Tampoco deja de ser significativa la «purga» que sufrió la cúpula militar griega el pasado día 5. No se ha querido hablar demasiado de ello, ni en cancillerías ni en medios de prensa. Tampoco se divulgó un manifiesto firmado por 2.000 militares el pasado octubre y el «asalto» de 300 de ellos a la propia sede del Ministerio de Defensa. Todo se presentó como un normal cambio rutinario, cuando no hay que ser un napoleón para intuir otros problemas. Incluso podría pensarse que se provocó adrede, para que Europa no se arriesgase al brote de otro «golpe de los coroneles» como el ocurrido en Abril de 1967.
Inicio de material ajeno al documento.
A KEGG organism pathway
Organism: Paenibacillus donghaensis (Prokaryotes > Bacteria > Bacilli > Paenibacillus)

Reaction sequence 1
1. L-Aspartate => Iminoaspartate. L-Aspartate + Oxygen <=> Iminoaspartate + Hydrogen peroxide (R00481, EC 1.4.3.16). Catalysed by L-aspartate oxidase: nadB (B9T62_32425).
2. Iminoaspartate => Quinolinate. Quinolinate + 2 H2O + Orthophosphate <=> Iminoaspartate + Glycerone phosphate (R04292, EC 2.5.1.72). Catalysed by quinolinate synthase: B9T62_32420.
3. Quinolinate => Nicotinate D-ribonucleotide. Nicotinate D-ribonucleotide + Diphosphate + CO2 <=> Quinolinate + 5-Phospho-alpha-D-ribose 1-diphosphate (R03348, EC 2.4.2.19). Catalysed by nicotinate-nucleotide pyrophosphorylase (carboxylating): nadC (B9T62_32430).
4. Nicotinate D-ribonucleotide <=> Deamino-NAD+. ATP + Nicotinate D-ribonucleotide <=> Diphosphate + Deamino-NAD+ (R03005, EC 2.7.7.18). Catalysed by nicotinate-nucleotide adenylyltransferase: nadD (B9T62_03290).
5. Deamino-NAD+ => NAD+. ATP + Deamino-NAD+ + Ammonia <=> AMP + Diphosphate + NAD+ (R00189, EC 6.3.1.5). Catalysed by NAD+ synthase: B9T62_35235. Alternatively: ATP + Deamino-NAD+ + L-Glutamine + H2O <=> AMP + Diphosphate + NAD+ + L-Glutamate (R00257, EC 6.3.5.1). Catalysed by NAD+ synthase (glutamine-hydrolysing): B9T62_21880.

Further reactions
* Nicotinate D-ribonucleotide <=> Nicotinate. Nicotinate D-ribonucleotide + Diphosphate + ADP + Orthophosphate <=> Nicotinate + 5-Phospho-alpha-D-ribose 1-diphosphate + ATP + H2O + H+ (R01724, EC 6.3.4.21). Catalysed by nicotinate phosphoribosyltransferase: B9T62_15955.
* Nicotinate D-ribonucleotide => Nicotinate D-ribonucleoside. Nicotinate D-ribonucleotide + H2O <=> Nicotinate D-ribonucleoside + Orthophosphate (R03346, EC 3.1.3.5). Catalysed by 5'-nucleotidase: B9T62_04565; 2',3'-cyclic-nucleotide 2'-phosphodiesterase / 3'-nucleotidase / 5'-nucleotidase: B9T62_33250.
* Nicotinate D-ribonucleoside <=> Nicotinate. Nicotinate D-ribonucleoside + Orthophosphate <=> Nicotinate + alpha-D-Ribose 1-phosphate + H+ (R02295, EC 2.4.2.1). Catalysed by purine-nucleoside phosphorylase: B9T62_21015; purine-nucleoside phosphorylase: deoD (B9T62_13465).
* Deamino-NAD+ => Nicotinate D-ribonucleotide. Deamino-NAD+ + H2O <=> AMP + Nicotinate D-ribonucleotide (R03004, EC 3.6.1.22). Catalysed by NAD+ diphosphatase: B9T62_00270.
* NAD+ => Nicotinamide D-ribonucleotide. NAD+ + H2O <=> AMP + Nicotinamide D-ribonucleotide (R00103, EC 3.6.1.22). Catalysed by NAD+ diphosphatase: B9T62_00270.
* Nicotinamide D-ribonucleotide <=> NAD+. ATP + Nicotinamide D-ribonucleotide <=> Diphosphate + NAD+ (R00137, EC 2.7.7.18). Catalysed by nicotinate-nucleotide adenylyltransferase: nadD.
* NAD+ => NADP+. ATP + NAD+ <=> ADP + NADP+ (R00104, EC 2.7.1.23). Catalysed by NAD+ kinase: B9T62_26415.
* NAD+ => Nicotinamide. NAD+ + Histone N6-acetyl-L-lysine + H2O <=> Nicotinamide + Histone-L-lysine + O-Acetyl-ADP-ribose + H+ (R10633, EC 2.3.1.286). Catalysed by NAD-dependent protein deacetylase/lipoamidase: B9T62_03640.
* NAD+ => Nicotinamide. NAD+ + Protein N6-acetyl-L-lysine + H2O <=> Nicotinamide + Protein lysine + O-Acetyl-ADP-ribose + H+ (R10634, EC 2.3.1.286). Catalysed by NAD-dependent protein deacetylase/lipoamidase: B9T62_03640.
* Nicotinamide D-ribonucleotide => Nicotinamide-beta-riboside. Nicotinamide D-ribonucleotide + H2O <=> Nicotinamide-beta-riboside + Orthophosphate (R02323, EC 3.1.3.5). Catalysed by 5'-nucleotidase: B9T62_04565; 2',3'-cyclic-nucleotide 2'-phosphodiesterase / 3'-nucleotidase / 5'-nucleotidase: B9T62_33250.
* Nicotinamide-beta-riboside <=> Nicotinamide. Nicotinamide-beta-riboside + Orthophosphate <=> Nicotinamide + alpha-D-Ribose 1-phosphate (R02294, EC 2.4.2.1). Catalysed by purine-nucleoside phosphorylase: B9T62_21015; purine-nucleoside phosphorylase: deoD.

Name of this pathway: Nicotinate and nicotinamide metabolism - Paenibacillus donghaensis
KEGG pathway pdh00760
Class: Metabolism > Metabolism of cofactors and vitamins

Modules complete in this genome
* NAD biosynthesis, aspartate => quinolinate => NAD (M00115)
One subsystem of Path2Models BMID000000140797, a genome-scale metabolic model of Brucella canis (strain ATCC 23365 / NCTC 10854): 1 reaction and 1 gene.
The model assigns no subsystems; reactions are grouped by the KEGG pathway of their KEGG reaction. Arrows are two-way because the pipeline did not curate directions.

1. delta2-isopentenyl-diphosphate:tRNA isopentenyltransferase, EC 2.5.1.75, 2.5.1.8
   Dimethylallyl diphosphate + polynucleotide <=> diphosphate(3-) + tRNA containing 6-isopentenyladenosine  (intracellular)
   Genes: miaA [BCAN_A1422]

Subsystem: Zeatin biosynthesis
# Carbohydrate metabolism > nucleotide sugar biosynthesis > UDP-D-xylose biosynthesis

Organism: Oryza brachyantha
Source: MapMan bin assignment (PLAZA 5.0)

Carbohydrate metabolism > nucleotide sugar biosynthesis > UDP-D-xylose biosynthesis > UDP-D-glucuronic acid decarboxylase (6):
OB01G45280 LOC102716764 OB01G23000 OB07G31480 OB05G21480 OB03G22790

Carbohydrate metabolism > nucleotide sugar biosynthesis > UDP-D-xylose biosynthesis > UDP-D-apiose / UPD-D-xylose synthetase (1):
- OB01G54490

Identifier: 3.13.5
Parent terms: is a Carbohydrate metabolism > nucleotide sugar biosynthesis
Child terms with annotated genes: Carbohydrate metabolism > nucleotide sugar biosynthesis > UDP-D-xylose biosynthesis > UDP-D-glucuronic acid decarboxylase (6); Carbohydrate metabolism > nucleotide sugar biosynthesis > UDP-D-xylose biosynthesis > UDP-D-apiose / UPD-D-xylose synthetase (1)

Nadie se atreve a hablar de «economías de guerra» cuando no estamos tan lejos de ellas. Nuestros abuelos ya tuvieron que dar oro para fundir, en un intento altruista aunque desesperado, de salvar las arcas públicas. Aquí ya hay colectivos de médicos que se ofrecen a operar sin cobrar. Y cientos de nuestros conciudadanos confeccionan y sirven comidas a necesitados , algo que no veíamos mas que en fotos de las postguerras. Es el oro de hoy.

¡Estamos en otoño y suspiramos primaveras!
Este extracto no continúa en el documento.